What needs to be done ->
Can you quote, word for word, every line from the first line of the records below through the line containing "Member: Undecaprenyl phosphate-alpha-4-amino-4-deoxy-L-arabinose", and nothing else?

========================================

Organism: Escherichia coli (strain 55989 / EAEC)

Member: Undecaprenyl phosphate-alpha-4-amino-4-deoxy-L-arabinose arabinosyl transferase, gene arnT (EC55989_2504), UniProt B7LAS2, EC 2.4.2.43
  4-amino-4-deoxy-alpha-L-arabinopyranosyl di-trans,octa-cis-undecaprenyl phosphate + lipid IVA = lipid IIA + di-trans,octa-cis-undecaprenyl phosphate.
  Location: Cell inner membrane; Multi-pass membrane protein
  Evidence for the pathway: by sequence model

Pathway: 4-amino-4-deoxy-beta-L-arabinose-lipid A biosynthesis (lipopolysaccharide metabolism) in Escherichia coli (strain 55989 / EAEC).
Possible Homo sapiens genes, matched automatically to the figure's text: ACTG1, ACTA2, ACTG2, ACTB, ACTC1, ACTA1, TGFB2, TGFB1, TGFB3

Caption: Dynamic enrichment analysis identifies context relevant higher level SCPs emerging from interactions of level-3 SCPs. Three case studies using experimental high throughput datasets from literature were used to demonstrate the ability of the MBC Ontology to identify SCPs relationships that give rise to the whole cell function that was studied in each case. SCP units were generated by merging any two or three level-3 SCPs that were related to each other based on the top 25% predicted SCP relationships and contained at least one experimentally perturbed gene. The merged SCPs were added to the original level-3 SCPs and the experimental data was analyzed for enrichment analysis using the extended set of level-3 SCPs and Fisher’s exact test. All level-3 SCPs (blue rectangles and diamonds) that were among the top 5 predictions (either as a single SCP or as an SCP unit) were connected with each other based on all predicted SCP-SCP relationships (dashed black lines). The largest SCP network was kept and assigned to a context specific higher level SCP (open [unspecified level] or light red [level-2] octagon). Annotated level-1 grandparents (dark red rectangles) and level-2 parents (light red rectangles) were added to demonstrate that the combined level-3 SCPs belong to different SCP families. Arrows connect parent SCPs with their children SCPs. Blue lines encircle level-3 SCPs that were identified as part of a new merged SCP unit. Squares indicate level-1 to level-3 SCPs that were identified by the original taxonomy. Diamonds indicate level-1 to level-3 SCPs that were only identified by the dynamic enrichment approach that enables extension of the original taxonomy. (A) Dynamic enrichment analysis identifies the inferred context relevant higher-level SCP Protein proofreading and degradation as the major disease mechanism that reduces CFTR activity at the plasma membrane in cystic fibrosis. (B) The two major parts of the Secretory pathway were identified as a major requirement for secretion. (C) Transcription associated DNA re-arrangements were identified as a major mechanism by which erlotinib might increase sensitivity of breast cancer cells to doxycyclin. In this case including the top 26% (instead of 25%) predicted SCP relationships increases the size of the SCP-network that is related to the identified whole-cell function (at a 25% threshold the network contained the SCP Focal adhesion organization that was connected to the SCP Thyroid hormone receptor signaling instead of the SCPs Histone methylation and demythelation and Transcription regulation by chromatin remodeling). (D) Cell cortical actin filament dynamics were predicted to be responsible for reduction in colony formation activity of erlotinib treated breast cancer cells. See also Supplementary Fig. D/E, 22 D/E and 23 D/H/I.
Paper: A flexible ontology for inference of emergent whole cell function from relationships between subcellular processes. Jens Hansen, et al. Sci Rep. 2017;7:17689. PMC5735158, Figure 6
Pathway figure: Dynamic enrichment analysis identifies context relevant higher level SCPs emerging from interactions of level-3 SCPs
A biochemical reaction

Equation:
O-Ureido-L-serine <=> O-Ureido-D-serine

Compounds:
  O-Ureido-L-serine (C20639, C4H9N3O4)
  O-Ureido-D-serine (C20651, C4H9N3O4)

Substrate-product pairs:
  O-Ureido-L-serine / O-Ureido-D-serine (RC00302)

Pathways:
  Biosynthesis of various antibiotics (map00998)
  Metabolic pathways (map01100)
  Biosynthesis of secondary metabolites (map01110)

Modules:
  Cycloserine biosynthesis, arginine/serine => cycloserine (M00785)

Name of this reaction: (2S)-2-amino-3-[(carbamoylamino)oxy]propanoate 2-epimerase
KEGG reaction R10488

Enzymes:
  O-ureido-serine racemase (EC 5.1.1.19)

Orthologs:
  O-ureido-serine racemase (dcsC, K19724)

Cross-references:
  RHEA: 36710
[Turner 2004] Turner, A.J. Membrane alanyl aminopeptidase (2004), Handbook of Proteolytic Enzymes (Barrett, J. ; Rawlings, N. D. ; Woessner, J. F. , eds. ), 1, 289-294.
[Adang 2004] Adang, M.J. Insect aminopeptidase N (2004), Handbook of Proteolytic Enzymes (Barrett, J. ; Rawlings, N. D. ; Woessner, J. F. , eds. ), 1, 296-299.
[Butler 2004] Butler, M.J. Aminopeptidase N (Streptomyces lividans) (2004), Handbook of Proteolytic Enzymes (Barrett, J. ; Rawlings, N. D. ; Woessner, J. F. , eds. ), 1, 322-323.
[Gabrilovac 2004] Gabrilovac, J.; Cupic, B.; Breljak, D.; Zekusic, M.; Boranic, M. Expression of CD13/aminopeptidase N and CD10/neutral endopeptidase on cultured human keratinocytes (2004), Immunol. Lett., 91, 39-47.
[Cowburn 2006] Cowburn, A.S.; Sobolewski, A.; Reed, B.J.; Deighton, J.; Murray, J.; Cadwallader, K.A.; Bradley, J.R.; Chilvers, E.R. Aminopeptidase N (CD13) regulates tumor necrosis factor-alpha-induced apoptosis in human neutrophils (2006), J. Biol. Chem., 281, 12458-12467.
[Jamadar 2003] Jamadar, V.K.; Jamdar, S.N.; Dandekar, S.P.; Harikumar, P. Purification and characterization of aminopeptidase from chicken intestine (2003), J. Food Sci., 68, 438-443.
[Fetterer 2005] Fetterer, R.H.; Miska, K.B.; Barfield, R.C. Partial purification and characterization of an aminopeptidase from Eimeria tenella (2005), J. Parasitol., 91, 1280-1286.
[Kunii 2005] Kunii, R.; Nemoto, E.; Kanaya, S.; Tsubahara, T.; Shimauchi, H. Expression of CD13/aminopeptidase N on human gingival fibroblasts and up-regulation upon stimulation with interleukin-4 and interleukin-13 (2005), J. Periodontal Res., 40, 138-146.
[Bauvois 2006] Bauvois, B.; Dauzonne, D. Aminopeptidase-N/CD13 (EC 3.4.11.2) inhibitors: chemistry, biological evaluations, and therapeutic prospects (2006), Med. Res. Rev., 26, 88-130.
[Masler 2004] Masler, E.P. Comparison of alanine aminopeptidase activities in Heterodera glycines and Caenorhabditis elegans (2004), Nematology, 6, 223-229.
[Ichimura 2006] Ichimura, E.; Yamada, M.; Nishikawa, K.; Abe, F.; Nakajima, T. Immunohistochemical expression of aminopeptidase N (CD13) in human lung squamous cell carcinomas, with special reference to bestatin adjuvant therapy (2006), Pathol. Int., 56, 296-300.
[Krstanovic 2006] Krstanovic, M.; Brgles, M.; Halassy, B.; Frkanec, R.; Vrdoljak, A.; Branovic, K.; Tomasic, J.; Benedetti, F. Purification and characterization of L,(L/D)-aminopeptidase from guinea pig serum (2006), Prep. Biochem. Biotechnol., 36, 175-195.
[Kasman 2005] Kasman, L.M. CD13/aminopeptidase N and murine cytomegalovirus infection (2005), Virology, 334, 1-9.
[Reinhold 2007] Reinhold, D.; Biton, A.; Goihl, A.; Pieper, S.; Lendeckel, U.; Faust, J.; Neubert, K.; Bank, U.; Taeger, M.; Ansorge, S.; Brocke, S. Dual inhibition of dipeptidyl peptidase IV and aminopeptidase N suppresses inflammatory immune responses (2007), Ann. N. Y. Acad. Sci., 1110, 402-409.
[Albrecht 2006] Albrecht, S.; Defoin, A.; Salomon, E.; Tarnus, C.; Wetterholm, A.; Haeggstroem, J.Z. Synthesis and structure activity relationships of novel non-peptidic metallo-aminopeptidase inhibitors (2006), Bioorg. Med. Chem., 14, 7241-7257.
[Thielitz 2007] Thielitz, A.; Reinhold, D.; Vetter, R.; Bank, U.; Helmuth, M.; Hartig, R.; Wrenger, S.; Wiswedel, I.; Lendeckel, U.; Kaehne, T.; Neubert, K.; Faust, J.; Zouboulis, C.C.; Ansorge, S.; Gollnick, H. Inhibitors of dipeptidyl peptidase IV and aminopeptidase N target major pathogenetic steps in acne initiation (2007), J. Invest. Dermatol., 127, 1042-1051.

========================================

Answer space ->
Organism: Escherichia coli (strain 55989 / EAEC)

Member: Undecaprenyl phosphate-alpha-4-amino-4-deoxy-L-arabinose arabinosyl transferase, gene arnT (EC55989_2504), UniProt B7LAS2, EC 2.4.2.43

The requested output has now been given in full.